___ RECORDS SHOWN

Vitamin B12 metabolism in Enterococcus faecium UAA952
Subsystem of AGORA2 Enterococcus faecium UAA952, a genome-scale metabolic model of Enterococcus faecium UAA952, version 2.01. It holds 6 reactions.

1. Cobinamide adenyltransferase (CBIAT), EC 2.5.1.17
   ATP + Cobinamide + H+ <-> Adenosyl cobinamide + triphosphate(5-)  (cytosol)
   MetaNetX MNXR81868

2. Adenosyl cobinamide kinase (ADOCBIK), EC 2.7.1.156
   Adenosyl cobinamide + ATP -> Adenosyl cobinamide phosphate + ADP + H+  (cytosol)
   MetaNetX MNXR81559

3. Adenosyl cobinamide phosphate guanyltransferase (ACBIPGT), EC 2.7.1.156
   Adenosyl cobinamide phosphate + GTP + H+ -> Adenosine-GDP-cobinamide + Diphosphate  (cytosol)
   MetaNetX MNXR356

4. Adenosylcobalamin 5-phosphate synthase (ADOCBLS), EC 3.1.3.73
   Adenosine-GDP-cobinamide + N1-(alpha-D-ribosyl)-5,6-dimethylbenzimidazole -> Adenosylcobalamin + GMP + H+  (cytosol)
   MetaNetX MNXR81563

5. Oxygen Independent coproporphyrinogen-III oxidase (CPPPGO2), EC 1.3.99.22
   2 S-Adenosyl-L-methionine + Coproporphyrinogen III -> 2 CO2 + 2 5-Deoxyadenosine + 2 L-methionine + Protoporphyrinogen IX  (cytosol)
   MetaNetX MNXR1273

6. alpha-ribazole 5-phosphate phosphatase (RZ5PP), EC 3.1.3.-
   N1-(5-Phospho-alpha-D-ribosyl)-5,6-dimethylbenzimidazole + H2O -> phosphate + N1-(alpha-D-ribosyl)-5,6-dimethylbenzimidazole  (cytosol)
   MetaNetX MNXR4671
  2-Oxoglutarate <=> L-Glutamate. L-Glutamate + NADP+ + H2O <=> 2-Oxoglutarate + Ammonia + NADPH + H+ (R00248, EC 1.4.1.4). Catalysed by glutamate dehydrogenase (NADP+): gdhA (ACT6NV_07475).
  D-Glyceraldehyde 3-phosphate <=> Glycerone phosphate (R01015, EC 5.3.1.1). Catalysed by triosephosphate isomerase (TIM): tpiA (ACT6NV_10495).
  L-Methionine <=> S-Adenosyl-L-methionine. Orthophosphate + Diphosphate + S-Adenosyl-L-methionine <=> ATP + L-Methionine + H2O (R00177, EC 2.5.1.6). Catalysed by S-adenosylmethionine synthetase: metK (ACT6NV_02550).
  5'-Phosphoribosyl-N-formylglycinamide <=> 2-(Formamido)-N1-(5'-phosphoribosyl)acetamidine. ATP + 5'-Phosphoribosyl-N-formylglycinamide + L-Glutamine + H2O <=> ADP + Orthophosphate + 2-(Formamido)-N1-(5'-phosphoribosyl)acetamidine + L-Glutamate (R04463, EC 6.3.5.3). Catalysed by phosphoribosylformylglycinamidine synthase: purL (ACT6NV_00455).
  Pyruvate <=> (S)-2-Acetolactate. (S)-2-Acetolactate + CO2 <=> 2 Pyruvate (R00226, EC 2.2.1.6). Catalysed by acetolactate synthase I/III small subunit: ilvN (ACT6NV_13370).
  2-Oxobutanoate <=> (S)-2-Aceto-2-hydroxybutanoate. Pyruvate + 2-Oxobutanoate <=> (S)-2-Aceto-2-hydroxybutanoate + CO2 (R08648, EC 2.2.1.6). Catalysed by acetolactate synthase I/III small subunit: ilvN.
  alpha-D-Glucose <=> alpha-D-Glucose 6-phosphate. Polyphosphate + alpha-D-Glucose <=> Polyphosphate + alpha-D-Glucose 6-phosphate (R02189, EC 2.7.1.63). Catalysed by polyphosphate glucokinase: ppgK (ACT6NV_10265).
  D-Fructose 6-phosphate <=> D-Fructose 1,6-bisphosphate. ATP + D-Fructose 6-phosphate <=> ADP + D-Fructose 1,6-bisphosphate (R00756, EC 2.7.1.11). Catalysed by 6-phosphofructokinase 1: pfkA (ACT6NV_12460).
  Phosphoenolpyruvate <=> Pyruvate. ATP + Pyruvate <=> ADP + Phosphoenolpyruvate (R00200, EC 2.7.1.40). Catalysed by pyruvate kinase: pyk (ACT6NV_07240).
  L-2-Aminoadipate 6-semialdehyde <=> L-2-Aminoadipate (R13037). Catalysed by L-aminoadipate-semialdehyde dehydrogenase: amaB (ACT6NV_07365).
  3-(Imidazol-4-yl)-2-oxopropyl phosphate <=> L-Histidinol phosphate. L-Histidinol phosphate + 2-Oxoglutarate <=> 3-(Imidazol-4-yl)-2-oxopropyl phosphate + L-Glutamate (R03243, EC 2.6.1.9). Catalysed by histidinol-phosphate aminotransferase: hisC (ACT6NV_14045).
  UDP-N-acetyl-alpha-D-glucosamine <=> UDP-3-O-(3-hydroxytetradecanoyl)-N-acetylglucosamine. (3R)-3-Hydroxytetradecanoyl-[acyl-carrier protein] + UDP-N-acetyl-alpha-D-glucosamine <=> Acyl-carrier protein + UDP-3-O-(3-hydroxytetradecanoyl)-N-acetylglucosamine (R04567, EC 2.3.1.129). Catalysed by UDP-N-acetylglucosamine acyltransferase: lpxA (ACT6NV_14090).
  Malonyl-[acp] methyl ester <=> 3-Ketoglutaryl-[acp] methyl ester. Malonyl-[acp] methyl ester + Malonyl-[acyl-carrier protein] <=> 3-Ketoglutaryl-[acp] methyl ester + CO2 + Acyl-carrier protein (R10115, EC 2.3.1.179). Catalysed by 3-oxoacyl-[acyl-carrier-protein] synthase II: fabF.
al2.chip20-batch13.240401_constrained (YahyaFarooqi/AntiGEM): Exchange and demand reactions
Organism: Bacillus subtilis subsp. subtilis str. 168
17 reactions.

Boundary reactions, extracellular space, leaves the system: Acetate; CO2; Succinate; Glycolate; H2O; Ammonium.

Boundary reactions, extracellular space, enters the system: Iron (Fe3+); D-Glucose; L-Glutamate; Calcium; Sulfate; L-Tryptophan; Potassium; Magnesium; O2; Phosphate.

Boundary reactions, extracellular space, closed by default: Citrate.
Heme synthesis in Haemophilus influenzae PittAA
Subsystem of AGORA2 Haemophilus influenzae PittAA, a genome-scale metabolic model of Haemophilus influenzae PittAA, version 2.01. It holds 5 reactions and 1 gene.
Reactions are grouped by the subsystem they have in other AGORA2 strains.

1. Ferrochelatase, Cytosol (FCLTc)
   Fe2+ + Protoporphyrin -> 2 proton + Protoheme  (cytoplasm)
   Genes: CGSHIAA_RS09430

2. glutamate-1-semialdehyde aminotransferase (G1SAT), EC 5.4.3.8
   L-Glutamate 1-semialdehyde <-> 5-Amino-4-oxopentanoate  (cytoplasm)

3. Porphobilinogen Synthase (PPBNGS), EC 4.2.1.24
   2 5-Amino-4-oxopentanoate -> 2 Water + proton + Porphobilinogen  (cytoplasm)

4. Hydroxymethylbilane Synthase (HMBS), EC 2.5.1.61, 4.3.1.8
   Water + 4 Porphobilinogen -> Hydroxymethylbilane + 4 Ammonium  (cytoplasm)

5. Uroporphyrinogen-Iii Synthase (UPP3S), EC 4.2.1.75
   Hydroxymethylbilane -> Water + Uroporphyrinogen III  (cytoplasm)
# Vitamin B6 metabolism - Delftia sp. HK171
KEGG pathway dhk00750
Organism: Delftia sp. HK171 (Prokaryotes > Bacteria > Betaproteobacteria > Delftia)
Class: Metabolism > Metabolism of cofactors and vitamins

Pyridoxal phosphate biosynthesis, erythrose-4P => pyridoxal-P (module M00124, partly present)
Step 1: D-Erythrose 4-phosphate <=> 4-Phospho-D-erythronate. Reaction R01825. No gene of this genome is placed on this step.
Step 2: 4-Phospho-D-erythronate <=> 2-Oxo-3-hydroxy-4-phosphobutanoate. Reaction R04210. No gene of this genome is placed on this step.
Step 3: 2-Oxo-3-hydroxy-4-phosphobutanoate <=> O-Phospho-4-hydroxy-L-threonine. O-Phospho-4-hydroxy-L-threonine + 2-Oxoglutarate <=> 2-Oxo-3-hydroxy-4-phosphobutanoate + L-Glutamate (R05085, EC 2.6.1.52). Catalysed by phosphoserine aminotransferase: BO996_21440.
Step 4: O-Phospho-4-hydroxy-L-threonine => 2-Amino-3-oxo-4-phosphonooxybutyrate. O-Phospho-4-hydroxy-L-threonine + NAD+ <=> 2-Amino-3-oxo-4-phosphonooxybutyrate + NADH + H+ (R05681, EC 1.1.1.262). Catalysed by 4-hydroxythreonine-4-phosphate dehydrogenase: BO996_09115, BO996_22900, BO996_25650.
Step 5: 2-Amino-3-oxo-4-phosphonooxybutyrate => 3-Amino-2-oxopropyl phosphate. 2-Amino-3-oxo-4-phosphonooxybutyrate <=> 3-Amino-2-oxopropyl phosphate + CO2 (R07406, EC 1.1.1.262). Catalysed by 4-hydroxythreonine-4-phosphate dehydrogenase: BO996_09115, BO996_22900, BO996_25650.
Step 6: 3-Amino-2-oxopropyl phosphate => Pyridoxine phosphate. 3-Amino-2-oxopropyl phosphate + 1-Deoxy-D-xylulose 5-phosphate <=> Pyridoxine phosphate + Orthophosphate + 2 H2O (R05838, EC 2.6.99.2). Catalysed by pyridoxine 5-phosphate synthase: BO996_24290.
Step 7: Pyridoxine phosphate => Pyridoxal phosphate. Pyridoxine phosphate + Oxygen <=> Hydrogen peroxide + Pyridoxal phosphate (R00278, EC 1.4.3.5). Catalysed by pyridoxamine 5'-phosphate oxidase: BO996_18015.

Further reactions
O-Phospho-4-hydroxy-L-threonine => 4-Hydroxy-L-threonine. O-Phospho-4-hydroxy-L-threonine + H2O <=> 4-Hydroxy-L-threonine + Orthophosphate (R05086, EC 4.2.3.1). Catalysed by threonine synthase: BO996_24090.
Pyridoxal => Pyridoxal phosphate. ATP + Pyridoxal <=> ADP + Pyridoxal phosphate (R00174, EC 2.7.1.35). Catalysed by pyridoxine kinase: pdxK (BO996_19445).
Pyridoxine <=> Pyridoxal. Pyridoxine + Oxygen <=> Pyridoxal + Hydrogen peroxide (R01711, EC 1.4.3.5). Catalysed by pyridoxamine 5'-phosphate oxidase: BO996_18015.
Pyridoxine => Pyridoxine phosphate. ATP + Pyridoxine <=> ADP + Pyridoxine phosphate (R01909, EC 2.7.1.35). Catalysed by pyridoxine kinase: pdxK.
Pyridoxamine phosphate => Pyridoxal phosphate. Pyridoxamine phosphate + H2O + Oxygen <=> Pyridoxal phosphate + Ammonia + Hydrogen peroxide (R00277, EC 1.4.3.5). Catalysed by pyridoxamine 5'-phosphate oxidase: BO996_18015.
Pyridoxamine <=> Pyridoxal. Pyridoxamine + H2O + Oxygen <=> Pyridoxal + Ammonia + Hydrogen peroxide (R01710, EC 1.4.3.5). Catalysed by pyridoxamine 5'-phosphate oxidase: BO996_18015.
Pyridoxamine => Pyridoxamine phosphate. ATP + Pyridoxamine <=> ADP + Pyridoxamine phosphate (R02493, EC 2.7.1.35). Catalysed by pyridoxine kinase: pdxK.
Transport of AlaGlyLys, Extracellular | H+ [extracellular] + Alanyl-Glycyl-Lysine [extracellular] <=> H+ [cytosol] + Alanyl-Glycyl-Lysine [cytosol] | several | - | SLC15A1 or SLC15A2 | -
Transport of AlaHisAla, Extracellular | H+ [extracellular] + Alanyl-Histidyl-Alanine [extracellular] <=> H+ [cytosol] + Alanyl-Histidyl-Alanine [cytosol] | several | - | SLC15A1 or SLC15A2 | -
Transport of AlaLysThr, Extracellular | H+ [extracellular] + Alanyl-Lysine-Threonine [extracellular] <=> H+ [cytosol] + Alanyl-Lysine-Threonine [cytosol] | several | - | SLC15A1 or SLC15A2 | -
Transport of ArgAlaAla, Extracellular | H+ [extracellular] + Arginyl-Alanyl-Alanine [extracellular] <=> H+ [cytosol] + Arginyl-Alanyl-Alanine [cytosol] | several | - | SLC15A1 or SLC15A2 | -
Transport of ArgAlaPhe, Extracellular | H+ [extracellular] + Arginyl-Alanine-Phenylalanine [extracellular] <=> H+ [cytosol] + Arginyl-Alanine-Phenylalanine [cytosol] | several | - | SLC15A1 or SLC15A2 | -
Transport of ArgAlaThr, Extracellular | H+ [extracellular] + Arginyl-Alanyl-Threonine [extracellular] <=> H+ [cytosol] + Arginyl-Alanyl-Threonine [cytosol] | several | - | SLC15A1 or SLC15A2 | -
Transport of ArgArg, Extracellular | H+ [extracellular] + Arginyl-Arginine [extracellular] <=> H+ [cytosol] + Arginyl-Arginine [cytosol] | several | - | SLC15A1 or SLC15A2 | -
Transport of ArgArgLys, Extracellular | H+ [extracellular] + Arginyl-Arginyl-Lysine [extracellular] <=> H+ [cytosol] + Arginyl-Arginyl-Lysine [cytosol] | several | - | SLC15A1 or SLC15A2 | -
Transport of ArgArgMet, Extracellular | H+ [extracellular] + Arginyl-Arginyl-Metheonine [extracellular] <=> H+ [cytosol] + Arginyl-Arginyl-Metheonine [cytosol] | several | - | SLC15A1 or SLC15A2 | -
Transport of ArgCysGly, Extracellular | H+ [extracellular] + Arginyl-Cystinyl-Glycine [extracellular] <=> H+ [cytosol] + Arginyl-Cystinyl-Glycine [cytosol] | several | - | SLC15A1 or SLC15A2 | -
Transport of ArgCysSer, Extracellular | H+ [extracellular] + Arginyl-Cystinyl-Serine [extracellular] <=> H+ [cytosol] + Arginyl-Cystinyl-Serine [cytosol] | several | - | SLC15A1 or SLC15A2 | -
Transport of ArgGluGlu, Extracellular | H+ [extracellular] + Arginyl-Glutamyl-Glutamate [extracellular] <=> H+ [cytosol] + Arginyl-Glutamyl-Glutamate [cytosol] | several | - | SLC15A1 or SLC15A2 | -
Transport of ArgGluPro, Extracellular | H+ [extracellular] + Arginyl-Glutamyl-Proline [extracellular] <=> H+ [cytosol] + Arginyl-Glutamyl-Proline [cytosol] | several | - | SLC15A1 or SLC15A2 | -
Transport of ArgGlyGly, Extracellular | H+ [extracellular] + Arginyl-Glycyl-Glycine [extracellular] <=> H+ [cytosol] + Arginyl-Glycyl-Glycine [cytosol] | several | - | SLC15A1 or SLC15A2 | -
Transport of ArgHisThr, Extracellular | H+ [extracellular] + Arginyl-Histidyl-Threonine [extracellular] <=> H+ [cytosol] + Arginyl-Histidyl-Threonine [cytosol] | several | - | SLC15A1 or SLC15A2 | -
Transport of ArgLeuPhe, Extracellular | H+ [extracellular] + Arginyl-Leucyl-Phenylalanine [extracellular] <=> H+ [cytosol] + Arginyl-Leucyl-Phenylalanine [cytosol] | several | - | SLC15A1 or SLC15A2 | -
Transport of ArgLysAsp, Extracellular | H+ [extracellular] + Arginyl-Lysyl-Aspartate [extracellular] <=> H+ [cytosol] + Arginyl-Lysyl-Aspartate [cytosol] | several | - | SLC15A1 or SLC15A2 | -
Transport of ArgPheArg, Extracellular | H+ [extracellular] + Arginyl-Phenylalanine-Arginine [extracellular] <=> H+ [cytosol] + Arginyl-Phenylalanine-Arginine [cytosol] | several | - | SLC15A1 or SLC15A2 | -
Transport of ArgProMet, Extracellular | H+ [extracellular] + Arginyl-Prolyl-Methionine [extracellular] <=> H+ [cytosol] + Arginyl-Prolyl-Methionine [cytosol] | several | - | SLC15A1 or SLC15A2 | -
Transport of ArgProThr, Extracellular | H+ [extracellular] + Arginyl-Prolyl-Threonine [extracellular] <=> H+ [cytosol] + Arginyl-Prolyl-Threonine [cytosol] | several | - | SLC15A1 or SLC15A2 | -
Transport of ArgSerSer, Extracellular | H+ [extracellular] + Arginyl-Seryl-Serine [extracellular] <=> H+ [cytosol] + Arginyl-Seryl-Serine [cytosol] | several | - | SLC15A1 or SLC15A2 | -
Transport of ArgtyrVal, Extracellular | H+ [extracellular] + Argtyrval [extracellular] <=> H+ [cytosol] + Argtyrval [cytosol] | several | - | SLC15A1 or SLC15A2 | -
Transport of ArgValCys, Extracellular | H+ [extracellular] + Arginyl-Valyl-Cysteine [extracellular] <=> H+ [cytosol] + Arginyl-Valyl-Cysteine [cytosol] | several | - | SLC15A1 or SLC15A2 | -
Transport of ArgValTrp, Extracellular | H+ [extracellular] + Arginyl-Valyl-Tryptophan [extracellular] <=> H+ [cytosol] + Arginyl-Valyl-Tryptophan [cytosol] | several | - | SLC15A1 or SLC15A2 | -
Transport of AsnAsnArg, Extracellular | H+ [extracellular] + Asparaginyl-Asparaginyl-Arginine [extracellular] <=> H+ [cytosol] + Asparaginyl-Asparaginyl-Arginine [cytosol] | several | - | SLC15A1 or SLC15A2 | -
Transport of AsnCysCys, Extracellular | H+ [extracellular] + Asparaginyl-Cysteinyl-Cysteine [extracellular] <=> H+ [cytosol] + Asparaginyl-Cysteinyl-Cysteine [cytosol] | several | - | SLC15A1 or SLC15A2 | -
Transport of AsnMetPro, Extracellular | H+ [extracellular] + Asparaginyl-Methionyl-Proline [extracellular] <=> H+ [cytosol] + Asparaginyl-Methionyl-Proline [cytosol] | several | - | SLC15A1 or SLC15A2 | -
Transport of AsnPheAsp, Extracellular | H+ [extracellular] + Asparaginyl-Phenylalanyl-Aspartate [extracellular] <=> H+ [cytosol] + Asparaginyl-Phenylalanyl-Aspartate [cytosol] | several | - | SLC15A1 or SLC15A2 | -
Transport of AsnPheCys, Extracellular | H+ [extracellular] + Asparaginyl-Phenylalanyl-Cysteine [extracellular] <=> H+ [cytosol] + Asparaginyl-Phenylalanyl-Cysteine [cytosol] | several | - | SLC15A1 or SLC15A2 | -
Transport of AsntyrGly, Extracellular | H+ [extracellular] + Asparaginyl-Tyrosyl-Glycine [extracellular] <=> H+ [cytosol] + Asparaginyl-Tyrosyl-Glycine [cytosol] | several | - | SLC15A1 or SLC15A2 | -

______

### WORK ORDER
For each line above that holds the string "small", provide a copy of that line.

### RESPONSE FOR THIS EXERCISE
  Pyruvate <=> (S)-2-Acetolactate. (S)-2-Acetolactate + CO2 <=> 2 Pyruvate (R00226, EC 2.2.1.6). Catalysed by acetolactate synthase I/III small subunit: ilvN (ACT6NV_13370).
  2-Oxobutanoate <=> (S)-2-Aceto-2-hydroxybutanoate. Pyruvate + 2-Oxobutanoate <=> (S)-2-Aceto-2-hydroxybutanoate + CO2 (R08648, EC 2.2.1.6). Catalysed by acetolactate synthase I/III small subunit: ilvN.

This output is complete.